**Material supplied**

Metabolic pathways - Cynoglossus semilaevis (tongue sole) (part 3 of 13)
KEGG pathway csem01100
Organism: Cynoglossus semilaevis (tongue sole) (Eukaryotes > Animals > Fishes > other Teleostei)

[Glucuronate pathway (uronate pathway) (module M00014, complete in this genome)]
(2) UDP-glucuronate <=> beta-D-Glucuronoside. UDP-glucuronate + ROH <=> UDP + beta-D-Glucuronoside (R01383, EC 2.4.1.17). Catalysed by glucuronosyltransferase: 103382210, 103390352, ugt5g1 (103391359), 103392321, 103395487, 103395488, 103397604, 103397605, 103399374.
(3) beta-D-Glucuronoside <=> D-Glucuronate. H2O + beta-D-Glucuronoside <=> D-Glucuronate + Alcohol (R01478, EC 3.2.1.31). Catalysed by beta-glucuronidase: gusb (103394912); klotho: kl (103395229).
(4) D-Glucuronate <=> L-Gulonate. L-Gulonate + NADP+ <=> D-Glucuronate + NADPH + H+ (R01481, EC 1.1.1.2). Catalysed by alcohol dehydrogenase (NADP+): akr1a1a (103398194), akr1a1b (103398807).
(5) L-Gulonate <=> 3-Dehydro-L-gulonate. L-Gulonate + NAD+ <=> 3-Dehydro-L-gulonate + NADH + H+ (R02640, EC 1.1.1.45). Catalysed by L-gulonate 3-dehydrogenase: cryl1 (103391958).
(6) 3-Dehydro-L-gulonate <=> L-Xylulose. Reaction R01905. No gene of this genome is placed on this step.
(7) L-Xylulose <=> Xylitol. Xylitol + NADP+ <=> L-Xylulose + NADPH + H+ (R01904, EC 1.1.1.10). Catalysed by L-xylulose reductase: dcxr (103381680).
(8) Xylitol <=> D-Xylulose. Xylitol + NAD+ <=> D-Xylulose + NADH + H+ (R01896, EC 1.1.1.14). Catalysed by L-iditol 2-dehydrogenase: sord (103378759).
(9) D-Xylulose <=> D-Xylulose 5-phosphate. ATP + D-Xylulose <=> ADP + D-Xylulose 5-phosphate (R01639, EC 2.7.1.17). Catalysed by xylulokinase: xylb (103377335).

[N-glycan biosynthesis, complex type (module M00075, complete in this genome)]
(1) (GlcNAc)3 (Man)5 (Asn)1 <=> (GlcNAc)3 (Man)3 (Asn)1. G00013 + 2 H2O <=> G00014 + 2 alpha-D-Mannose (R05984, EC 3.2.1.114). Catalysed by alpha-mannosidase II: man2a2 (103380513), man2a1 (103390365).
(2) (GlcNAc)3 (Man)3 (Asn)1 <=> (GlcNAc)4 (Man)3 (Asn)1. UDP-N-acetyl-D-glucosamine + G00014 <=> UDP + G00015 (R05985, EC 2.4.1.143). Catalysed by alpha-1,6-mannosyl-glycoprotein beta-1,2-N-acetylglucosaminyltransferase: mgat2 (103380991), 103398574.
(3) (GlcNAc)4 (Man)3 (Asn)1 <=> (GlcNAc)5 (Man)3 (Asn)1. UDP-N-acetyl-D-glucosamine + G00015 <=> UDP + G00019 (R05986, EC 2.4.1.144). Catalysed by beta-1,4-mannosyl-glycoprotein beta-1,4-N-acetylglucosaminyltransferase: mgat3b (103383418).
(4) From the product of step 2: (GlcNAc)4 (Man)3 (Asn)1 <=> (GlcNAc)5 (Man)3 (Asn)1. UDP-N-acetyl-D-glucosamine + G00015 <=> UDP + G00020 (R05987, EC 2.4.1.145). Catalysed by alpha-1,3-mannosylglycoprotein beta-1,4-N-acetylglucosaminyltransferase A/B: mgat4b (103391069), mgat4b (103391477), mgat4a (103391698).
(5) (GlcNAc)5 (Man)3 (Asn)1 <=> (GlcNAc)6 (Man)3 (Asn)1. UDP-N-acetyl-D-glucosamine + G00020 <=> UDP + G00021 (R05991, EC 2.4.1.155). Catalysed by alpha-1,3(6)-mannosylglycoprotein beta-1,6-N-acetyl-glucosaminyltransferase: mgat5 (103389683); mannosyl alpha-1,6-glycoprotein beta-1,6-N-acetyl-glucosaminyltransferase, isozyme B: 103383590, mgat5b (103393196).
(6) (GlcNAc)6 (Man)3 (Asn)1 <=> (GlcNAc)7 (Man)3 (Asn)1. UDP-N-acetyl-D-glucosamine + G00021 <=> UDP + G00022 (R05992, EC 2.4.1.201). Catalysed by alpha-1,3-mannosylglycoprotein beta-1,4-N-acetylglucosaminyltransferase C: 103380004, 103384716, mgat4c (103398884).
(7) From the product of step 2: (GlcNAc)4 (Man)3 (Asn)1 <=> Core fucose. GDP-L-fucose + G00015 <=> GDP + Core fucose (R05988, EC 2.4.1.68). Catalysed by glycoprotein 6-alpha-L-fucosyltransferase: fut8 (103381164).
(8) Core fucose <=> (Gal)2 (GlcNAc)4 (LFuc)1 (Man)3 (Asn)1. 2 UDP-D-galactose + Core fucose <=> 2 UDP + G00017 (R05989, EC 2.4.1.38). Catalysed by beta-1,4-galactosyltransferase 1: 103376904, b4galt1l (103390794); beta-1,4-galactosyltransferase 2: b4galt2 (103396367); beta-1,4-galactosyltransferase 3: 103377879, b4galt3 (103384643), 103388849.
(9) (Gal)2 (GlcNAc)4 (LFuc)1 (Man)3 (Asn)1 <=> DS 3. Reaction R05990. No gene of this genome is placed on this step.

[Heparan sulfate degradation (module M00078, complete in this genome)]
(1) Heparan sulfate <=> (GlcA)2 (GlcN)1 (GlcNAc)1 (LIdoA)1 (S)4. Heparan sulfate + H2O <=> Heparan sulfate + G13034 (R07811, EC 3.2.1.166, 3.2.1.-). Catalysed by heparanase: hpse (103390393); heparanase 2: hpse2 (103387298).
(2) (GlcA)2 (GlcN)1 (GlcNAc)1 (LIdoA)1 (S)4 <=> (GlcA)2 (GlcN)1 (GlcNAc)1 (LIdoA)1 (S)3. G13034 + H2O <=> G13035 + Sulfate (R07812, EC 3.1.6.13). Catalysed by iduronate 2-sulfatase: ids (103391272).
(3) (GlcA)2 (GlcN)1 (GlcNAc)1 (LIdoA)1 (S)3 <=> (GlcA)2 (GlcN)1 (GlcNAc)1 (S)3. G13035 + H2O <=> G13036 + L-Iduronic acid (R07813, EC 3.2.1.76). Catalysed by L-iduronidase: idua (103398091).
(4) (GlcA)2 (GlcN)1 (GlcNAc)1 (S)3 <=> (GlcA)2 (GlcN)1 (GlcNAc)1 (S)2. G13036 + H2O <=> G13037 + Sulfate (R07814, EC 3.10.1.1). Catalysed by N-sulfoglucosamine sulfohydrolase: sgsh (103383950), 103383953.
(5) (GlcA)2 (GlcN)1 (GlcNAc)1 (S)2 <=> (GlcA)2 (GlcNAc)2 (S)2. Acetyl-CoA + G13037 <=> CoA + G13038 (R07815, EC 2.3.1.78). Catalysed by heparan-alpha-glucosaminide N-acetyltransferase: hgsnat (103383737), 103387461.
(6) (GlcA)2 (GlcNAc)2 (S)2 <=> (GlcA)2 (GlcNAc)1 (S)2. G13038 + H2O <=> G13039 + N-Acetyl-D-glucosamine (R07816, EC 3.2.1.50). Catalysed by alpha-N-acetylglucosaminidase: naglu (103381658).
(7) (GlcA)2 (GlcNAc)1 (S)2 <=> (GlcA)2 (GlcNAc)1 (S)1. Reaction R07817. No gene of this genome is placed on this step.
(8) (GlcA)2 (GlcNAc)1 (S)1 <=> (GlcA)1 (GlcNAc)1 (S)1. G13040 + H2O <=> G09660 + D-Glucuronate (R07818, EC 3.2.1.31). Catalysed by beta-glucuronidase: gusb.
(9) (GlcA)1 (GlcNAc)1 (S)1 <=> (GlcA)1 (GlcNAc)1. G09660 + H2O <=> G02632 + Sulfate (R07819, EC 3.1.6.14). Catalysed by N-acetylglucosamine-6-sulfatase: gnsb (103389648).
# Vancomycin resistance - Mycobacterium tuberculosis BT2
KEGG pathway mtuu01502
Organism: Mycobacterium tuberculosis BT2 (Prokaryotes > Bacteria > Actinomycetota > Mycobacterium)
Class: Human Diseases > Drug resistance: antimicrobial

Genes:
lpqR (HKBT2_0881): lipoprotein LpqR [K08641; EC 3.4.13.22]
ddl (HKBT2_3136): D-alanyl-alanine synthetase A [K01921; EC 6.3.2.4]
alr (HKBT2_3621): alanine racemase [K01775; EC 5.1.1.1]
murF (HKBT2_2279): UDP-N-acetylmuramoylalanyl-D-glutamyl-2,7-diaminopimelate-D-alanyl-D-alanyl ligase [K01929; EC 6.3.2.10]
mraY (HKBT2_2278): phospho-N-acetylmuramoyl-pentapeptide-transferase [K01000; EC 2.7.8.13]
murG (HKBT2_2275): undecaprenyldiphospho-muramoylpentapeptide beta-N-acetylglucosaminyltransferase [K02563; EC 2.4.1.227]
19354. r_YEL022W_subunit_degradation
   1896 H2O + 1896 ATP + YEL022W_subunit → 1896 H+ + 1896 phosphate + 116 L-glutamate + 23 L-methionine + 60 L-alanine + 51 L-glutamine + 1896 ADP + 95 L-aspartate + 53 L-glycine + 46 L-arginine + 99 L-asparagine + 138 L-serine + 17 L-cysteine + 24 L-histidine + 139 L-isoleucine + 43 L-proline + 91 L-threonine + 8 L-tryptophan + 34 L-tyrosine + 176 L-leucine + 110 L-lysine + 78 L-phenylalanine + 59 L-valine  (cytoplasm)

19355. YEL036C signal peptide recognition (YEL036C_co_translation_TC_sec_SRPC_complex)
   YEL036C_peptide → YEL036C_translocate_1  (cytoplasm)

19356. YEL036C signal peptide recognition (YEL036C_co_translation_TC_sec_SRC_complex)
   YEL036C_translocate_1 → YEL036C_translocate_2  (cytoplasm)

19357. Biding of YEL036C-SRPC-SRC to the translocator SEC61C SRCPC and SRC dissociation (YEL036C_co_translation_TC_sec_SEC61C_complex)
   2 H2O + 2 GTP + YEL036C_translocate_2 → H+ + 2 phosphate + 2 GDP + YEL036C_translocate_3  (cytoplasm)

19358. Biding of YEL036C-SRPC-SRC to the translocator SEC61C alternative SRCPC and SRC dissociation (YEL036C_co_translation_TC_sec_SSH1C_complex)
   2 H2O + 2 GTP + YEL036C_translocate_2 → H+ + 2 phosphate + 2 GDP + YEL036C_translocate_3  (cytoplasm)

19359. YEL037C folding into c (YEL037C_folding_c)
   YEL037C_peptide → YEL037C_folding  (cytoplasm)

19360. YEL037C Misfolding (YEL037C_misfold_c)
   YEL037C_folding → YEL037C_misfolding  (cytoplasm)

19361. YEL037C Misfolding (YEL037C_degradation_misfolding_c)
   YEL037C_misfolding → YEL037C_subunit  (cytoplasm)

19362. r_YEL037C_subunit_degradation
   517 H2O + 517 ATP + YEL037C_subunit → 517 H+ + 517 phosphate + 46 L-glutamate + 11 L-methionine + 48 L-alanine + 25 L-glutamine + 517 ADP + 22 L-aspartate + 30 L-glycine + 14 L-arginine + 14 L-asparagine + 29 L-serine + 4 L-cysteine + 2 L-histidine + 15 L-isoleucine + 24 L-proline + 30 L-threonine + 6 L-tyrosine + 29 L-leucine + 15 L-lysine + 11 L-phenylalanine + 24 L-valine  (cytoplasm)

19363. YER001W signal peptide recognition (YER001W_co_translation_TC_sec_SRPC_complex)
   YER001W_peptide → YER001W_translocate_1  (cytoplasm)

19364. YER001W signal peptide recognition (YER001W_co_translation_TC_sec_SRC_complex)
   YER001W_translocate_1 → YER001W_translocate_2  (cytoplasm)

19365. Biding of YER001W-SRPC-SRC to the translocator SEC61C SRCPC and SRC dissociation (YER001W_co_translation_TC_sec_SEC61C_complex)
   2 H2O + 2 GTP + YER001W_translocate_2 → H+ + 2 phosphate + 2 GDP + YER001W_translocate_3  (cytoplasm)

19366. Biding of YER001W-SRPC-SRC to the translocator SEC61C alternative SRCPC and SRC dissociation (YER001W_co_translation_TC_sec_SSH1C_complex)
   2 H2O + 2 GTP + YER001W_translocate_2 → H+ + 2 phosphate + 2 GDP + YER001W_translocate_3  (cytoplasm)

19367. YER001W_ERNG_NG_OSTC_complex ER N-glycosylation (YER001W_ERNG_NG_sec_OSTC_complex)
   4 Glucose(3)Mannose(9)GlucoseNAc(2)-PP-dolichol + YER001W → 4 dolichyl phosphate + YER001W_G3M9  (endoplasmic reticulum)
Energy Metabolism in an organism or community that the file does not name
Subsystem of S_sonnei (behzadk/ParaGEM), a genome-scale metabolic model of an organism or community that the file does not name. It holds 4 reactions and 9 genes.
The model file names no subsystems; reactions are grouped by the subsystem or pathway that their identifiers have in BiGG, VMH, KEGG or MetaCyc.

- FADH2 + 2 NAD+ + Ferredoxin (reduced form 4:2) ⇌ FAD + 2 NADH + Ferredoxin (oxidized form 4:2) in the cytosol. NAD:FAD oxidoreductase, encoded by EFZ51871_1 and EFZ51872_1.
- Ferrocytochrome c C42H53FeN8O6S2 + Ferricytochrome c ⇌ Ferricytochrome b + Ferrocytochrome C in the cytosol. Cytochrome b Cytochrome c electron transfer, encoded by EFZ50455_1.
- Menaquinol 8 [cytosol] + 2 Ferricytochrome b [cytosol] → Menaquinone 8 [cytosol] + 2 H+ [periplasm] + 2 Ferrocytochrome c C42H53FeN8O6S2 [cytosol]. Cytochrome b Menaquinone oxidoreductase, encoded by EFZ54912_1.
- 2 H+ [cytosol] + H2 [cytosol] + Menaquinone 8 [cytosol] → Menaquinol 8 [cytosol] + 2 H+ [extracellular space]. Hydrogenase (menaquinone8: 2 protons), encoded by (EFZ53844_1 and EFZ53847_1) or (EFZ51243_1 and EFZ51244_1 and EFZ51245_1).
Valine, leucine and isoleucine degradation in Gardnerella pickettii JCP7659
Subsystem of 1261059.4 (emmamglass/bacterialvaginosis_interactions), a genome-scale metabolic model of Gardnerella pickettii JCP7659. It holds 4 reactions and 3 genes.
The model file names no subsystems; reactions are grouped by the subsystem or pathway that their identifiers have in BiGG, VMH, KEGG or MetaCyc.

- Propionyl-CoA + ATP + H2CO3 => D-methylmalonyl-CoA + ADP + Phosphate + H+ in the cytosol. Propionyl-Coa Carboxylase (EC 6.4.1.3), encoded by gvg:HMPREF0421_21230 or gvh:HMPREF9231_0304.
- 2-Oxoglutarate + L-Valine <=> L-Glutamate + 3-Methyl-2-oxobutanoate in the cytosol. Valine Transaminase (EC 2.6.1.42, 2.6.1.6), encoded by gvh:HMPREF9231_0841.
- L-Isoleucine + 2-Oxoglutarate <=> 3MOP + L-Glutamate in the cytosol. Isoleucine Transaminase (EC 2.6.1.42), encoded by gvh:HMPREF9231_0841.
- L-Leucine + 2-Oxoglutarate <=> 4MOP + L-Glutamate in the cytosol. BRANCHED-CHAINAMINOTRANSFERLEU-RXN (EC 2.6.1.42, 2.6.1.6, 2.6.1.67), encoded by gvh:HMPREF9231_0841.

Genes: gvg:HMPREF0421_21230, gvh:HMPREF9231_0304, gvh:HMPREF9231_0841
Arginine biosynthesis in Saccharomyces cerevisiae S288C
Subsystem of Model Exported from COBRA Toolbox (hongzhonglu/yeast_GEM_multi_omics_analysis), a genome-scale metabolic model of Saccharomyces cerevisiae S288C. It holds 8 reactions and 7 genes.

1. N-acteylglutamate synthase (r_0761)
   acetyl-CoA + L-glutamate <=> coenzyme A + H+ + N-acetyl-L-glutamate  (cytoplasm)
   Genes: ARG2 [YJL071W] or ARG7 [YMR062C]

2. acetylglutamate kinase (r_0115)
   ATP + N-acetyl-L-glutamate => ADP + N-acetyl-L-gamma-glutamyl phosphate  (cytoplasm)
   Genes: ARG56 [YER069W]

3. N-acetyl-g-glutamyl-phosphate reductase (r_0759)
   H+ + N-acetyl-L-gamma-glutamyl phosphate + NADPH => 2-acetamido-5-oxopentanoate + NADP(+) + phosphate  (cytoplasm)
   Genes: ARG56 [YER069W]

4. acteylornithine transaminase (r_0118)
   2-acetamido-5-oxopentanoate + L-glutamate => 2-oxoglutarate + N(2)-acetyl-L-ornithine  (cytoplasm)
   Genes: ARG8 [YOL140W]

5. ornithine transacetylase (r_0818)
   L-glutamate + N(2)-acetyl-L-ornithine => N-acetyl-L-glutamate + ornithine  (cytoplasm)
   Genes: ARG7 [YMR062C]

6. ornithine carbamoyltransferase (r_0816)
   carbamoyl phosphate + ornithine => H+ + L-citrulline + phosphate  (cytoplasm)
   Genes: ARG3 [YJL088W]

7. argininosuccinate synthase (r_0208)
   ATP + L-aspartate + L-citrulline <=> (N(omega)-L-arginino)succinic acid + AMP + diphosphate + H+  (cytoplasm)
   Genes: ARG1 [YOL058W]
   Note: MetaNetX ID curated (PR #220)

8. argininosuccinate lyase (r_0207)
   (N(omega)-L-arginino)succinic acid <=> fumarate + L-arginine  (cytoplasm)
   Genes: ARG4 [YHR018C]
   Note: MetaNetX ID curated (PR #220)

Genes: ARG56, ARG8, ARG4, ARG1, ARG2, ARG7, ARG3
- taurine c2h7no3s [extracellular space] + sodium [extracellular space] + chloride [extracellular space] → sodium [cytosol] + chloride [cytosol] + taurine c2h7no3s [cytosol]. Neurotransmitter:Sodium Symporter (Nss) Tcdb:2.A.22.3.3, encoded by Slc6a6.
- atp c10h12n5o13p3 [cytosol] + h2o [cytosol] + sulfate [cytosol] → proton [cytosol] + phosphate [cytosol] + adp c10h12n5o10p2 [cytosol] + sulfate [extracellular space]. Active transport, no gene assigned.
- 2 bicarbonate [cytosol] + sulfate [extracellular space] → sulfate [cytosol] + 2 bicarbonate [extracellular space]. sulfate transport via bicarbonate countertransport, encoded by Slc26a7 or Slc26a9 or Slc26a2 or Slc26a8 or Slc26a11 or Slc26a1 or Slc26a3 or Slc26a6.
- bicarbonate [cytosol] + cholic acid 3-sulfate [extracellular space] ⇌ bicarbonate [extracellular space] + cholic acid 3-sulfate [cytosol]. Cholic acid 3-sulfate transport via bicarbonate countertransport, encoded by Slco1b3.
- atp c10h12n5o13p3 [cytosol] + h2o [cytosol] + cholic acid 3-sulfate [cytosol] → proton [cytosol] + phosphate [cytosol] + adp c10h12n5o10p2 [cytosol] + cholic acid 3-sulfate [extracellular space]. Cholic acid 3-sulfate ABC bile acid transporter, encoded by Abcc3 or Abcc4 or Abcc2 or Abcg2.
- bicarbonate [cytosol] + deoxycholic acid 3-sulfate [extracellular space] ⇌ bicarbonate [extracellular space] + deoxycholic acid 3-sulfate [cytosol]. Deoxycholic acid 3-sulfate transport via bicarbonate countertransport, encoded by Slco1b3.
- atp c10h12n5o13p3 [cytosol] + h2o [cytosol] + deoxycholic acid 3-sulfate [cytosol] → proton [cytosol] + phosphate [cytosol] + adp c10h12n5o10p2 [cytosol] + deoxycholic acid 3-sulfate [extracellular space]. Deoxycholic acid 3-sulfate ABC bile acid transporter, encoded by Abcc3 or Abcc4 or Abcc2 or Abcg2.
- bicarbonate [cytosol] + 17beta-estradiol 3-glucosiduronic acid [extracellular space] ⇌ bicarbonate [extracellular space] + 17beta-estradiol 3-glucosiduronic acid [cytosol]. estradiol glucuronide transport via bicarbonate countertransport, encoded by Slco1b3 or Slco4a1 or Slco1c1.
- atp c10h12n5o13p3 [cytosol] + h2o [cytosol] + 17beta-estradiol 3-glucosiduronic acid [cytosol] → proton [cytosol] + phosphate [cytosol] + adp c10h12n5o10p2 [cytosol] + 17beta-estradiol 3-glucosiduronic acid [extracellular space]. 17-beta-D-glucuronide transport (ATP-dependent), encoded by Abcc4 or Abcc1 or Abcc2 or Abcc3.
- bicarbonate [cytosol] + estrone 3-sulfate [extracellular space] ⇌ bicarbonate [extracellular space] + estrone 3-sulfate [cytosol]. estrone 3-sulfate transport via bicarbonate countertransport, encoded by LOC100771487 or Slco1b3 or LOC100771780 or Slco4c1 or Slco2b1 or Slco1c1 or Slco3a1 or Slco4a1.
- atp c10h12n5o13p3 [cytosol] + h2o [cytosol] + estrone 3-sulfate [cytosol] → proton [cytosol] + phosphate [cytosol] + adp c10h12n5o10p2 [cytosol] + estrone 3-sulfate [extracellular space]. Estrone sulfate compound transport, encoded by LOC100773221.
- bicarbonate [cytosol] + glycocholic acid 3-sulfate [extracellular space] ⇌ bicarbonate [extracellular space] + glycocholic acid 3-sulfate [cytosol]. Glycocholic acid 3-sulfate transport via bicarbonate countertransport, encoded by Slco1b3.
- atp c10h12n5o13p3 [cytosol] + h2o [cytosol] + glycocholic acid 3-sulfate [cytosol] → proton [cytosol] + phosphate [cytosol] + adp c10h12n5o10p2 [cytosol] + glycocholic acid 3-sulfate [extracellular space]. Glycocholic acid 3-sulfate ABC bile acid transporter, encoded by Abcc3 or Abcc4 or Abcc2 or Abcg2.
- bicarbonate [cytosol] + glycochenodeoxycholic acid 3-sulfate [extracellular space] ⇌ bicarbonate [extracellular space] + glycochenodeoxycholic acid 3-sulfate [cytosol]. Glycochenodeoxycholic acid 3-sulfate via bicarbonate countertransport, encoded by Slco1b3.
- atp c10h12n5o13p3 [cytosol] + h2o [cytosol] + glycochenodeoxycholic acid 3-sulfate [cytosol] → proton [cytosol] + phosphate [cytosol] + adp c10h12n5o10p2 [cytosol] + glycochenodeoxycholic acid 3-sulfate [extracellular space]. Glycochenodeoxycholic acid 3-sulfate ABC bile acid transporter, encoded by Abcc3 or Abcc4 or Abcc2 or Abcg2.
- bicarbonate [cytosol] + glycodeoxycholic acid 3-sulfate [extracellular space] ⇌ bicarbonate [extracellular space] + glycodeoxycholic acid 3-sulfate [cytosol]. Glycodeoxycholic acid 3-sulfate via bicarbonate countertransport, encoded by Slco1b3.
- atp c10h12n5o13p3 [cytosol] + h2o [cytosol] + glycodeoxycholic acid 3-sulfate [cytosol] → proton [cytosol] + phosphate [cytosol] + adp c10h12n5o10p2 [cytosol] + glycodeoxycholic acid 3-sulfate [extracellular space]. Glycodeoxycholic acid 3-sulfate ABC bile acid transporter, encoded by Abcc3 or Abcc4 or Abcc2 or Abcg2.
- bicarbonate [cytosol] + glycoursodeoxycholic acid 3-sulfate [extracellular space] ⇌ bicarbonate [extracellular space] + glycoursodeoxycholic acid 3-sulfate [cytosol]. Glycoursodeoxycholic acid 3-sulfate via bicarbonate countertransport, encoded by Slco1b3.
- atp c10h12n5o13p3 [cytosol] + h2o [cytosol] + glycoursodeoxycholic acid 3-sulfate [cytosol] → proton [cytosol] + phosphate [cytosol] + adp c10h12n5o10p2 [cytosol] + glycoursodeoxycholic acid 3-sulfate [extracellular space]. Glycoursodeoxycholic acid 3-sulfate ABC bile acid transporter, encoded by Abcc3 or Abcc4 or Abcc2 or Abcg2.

**Work instruction**
When the line with "Subsystem of Model" is reached in the data above, begin copying, and stop after the line with "ATP + N-acetyl-L-glutamate"; copy each line exactly, both ends included.

**Reply to the task**
Subsystem of Model Exported from COBRA Toolbox (hongzhonglu/yeast_GEM_multi_omics_analysis), a genome-scale metabolic model of Saccharomyces cerevisiae S288C. It holds 8 reactions and 7 genes.

1. N-acteylglutamate synthase (r_0761)
   acetyl-CoA + L-glutamate <=> coenzyme A + H+ + N-acetyl-L-glutamate  (cytoplasm)
   Genes: ARG2 [YJL071W] or ARG7 [YMR062C]

2. acetylglutamate kinase (r_0115)
   ATP + N-acetyl-L-glutamate => ADP + N-acetyl-L-gamma-glutamyl phosphate  (cytoplasm)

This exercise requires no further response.